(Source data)
- Opening Delimiter -
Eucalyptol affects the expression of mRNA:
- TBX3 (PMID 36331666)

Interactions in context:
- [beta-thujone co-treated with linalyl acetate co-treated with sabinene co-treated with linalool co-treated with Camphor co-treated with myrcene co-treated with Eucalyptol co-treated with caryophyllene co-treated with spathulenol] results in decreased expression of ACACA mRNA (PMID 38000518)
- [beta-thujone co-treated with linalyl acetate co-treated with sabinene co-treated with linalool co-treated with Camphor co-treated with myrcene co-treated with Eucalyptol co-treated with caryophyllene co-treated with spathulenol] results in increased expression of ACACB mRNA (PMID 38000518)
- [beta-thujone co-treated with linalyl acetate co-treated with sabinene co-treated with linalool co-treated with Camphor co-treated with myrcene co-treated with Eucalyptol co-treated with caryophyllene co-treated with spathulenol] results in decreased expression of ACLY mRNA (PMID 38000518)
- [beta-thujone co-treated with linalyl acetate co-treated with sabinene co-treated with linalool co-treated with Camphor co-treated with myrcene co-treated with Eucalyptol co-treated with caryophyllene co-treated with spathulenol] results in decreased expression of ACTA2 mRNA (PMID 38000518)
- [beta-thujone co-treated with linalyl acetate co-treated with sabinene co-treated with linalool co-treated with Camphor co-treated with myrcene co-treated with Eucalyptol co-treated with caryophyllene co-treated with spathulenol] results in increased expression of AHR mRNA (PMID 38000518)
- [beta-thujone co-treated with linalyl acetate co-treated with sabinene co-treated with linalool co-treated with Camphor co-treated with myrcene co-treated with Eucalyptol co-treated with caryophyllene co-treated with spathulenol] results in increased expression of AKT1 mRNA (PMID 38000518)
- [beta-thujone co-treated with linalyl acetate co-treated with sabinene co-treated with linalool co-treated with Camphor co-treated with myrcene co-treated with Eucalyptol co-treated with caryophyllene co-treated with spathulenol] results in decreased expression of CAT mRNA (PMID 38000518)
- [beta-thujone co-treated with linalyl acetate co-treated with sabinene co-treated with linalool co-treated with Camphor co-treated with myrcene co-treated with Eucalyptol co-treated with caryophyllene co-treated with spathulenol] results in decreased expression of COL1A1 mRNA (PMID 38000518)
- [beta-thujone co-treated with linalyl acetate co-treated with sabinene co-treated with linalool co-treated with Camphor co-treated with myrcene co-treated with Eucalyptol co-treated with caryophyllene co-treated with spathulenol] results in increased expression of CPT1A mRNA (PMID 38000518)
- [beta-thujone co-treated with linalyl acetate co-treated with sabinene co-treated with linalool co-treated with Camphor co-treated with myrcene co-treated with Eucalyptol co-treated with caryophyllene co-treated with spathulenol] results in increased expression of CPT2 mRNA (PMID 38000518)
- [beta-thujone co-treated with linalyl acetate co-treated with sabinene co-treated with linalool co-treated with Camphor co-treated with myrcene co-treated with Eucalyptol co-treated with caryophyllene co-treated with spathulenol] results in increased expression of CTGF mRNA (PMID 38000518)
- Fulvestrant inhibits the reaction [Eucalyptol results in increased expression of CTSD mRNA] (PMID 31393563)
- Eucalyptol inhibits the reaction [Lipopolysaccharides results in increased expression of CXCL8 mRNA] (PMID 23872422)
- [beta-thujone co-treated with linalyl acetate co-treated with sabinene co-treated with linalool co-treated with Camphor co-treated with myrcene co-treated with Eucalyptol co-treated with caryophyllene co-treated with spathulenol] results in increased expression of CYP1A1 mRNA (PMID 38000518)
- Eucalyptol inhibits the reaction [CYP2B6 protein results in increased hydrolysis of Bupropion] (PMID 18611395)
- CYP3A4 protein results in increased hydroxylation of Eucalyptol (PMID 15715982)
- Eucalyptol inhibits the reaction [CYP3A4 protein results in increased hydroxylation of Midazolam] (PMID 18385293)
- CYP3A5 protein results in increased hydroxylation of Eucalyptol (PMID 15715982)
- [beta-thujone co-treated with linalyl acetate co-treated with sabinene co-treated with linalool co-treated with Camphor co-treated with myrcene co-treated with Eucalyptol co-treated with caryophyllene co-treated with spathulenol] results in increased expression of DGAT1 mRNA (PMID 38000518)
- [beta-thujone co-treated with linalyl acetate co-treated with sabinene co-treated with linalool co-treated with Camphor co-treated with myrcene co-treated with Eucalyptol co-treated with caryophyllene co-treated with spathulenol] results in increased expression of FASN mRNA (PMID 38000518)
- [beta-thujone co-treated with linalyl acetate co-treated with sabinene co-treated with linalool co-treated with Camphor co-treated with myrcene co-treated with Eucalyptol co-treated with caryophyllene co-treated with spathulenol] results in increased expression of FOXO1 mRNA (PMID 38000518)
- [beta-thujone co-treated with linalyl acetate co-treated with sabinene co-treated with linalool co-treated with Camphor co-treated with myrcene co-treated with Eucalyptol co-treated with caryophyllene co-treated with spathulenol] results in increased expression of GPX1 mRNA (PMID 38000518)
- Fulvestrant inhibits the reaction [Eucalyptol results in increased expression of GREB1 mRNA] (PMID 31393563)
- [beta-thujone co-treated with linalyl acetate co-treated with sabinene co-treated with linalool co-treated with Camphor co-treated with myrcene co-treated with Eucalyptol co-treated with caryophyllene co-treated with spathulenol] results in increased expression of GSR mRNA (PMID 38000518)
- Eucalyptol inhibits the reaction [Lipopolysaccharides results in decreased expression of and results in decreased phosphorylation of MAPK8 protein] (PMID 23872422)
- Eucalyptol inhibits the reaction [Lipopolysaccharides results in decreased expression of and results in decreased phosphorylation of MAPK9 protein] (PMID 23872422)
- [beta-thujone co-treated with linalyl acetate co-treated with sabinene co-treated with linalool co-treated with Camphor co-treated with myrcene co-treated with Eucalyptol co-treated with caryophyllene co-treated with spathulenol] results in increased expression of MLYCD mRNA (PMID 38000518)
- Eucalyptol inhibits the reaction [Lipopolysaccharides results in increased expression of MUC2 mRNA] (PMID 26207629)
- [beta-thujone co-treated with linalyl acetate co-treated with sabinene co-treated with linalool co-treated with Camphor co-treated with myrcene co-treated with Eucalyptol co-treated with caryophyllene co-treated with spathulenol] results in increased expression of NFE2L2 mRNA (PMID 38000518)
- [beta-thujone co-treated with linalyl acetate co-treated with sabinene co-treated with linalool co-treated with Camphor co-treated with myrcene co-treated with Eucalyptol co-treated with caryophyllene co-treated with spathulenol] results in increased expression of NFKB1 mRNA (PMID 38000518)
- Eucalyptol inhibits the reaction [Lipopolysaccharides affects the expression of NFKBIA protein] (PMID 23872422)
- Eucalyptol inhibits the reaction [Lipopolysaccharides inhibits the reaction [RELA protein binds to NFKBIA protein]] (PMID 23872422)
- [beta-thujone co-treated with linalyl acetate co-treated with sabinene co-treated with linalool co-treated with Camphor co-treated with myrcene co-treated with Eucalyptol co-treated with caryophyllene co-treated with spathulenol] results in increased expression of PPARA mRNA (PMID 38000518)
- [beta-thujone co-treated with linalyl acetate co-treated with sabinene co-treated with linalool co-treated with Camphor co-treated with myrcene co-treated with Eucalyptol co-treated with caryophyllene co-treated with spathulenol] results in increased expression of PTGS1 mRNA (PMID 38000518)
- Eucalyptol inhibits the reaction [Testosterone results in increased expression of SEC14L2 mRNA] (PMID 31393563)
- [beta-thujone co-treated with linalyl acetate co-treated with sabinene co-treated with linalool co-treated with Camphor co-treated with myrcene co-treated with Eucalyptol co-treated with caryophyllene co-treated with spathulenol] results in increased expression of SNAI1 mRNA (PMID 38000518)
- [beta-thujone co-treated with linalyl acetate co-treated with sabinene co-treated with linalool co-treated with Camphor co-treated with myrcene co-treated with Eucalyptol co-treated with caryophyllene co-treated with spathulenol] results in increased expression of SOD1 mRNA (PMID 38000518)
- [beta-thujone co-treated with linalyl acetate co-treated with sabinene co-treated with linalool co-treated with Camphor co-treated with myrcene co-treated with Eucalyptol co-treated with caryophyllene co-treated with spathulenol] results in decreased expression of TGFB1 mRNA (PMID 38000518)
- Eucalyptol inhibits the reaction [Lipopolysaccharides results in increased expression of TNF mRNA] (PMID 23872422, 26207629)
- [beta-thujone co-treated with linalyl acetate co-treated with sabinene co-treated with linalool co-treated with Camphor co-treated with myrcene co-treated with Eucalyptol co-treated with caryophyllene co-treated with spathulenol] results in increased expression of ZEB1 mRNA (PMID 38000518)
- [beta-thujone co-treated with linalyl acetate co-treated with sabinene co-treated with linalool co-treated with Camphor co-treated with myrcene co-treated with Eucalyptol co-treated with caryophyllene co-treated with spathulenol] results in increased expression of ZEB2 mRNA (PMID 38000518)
- Closing Delimiter -
- Opening Delimiter -
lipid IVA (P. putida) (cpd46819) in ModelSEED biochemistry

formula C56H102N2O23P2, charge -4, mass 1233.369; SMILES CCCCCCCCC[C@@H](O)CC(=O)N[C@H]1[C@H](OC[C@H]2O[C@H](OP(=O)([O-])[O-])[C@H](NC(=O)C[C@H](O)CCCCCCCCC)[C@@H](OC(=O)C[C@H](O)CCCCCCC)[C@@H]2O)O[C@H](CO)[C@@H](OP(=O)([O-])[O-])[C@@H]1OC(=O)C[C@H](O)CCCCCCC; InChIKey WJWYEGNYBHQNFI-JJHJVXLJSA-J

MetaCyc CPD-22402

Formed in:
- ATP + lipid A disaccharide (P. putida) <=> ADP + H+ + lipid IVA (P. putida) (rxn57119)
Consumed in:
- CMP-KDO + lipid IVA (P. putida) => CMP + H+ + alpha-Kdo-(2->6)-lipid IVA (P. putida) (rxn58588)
- Closing Delimiter -
:: TO DO ::
From the entries above, extract each line containing "affects".

:: EXERCISE SOLUTION ::
Eucalyptol affects the expression of mRNA:
- Eucalyptol inhibits the reaction [Lipopolysaccharides affects the expression of NFKBIA protein] (PMID 23872422)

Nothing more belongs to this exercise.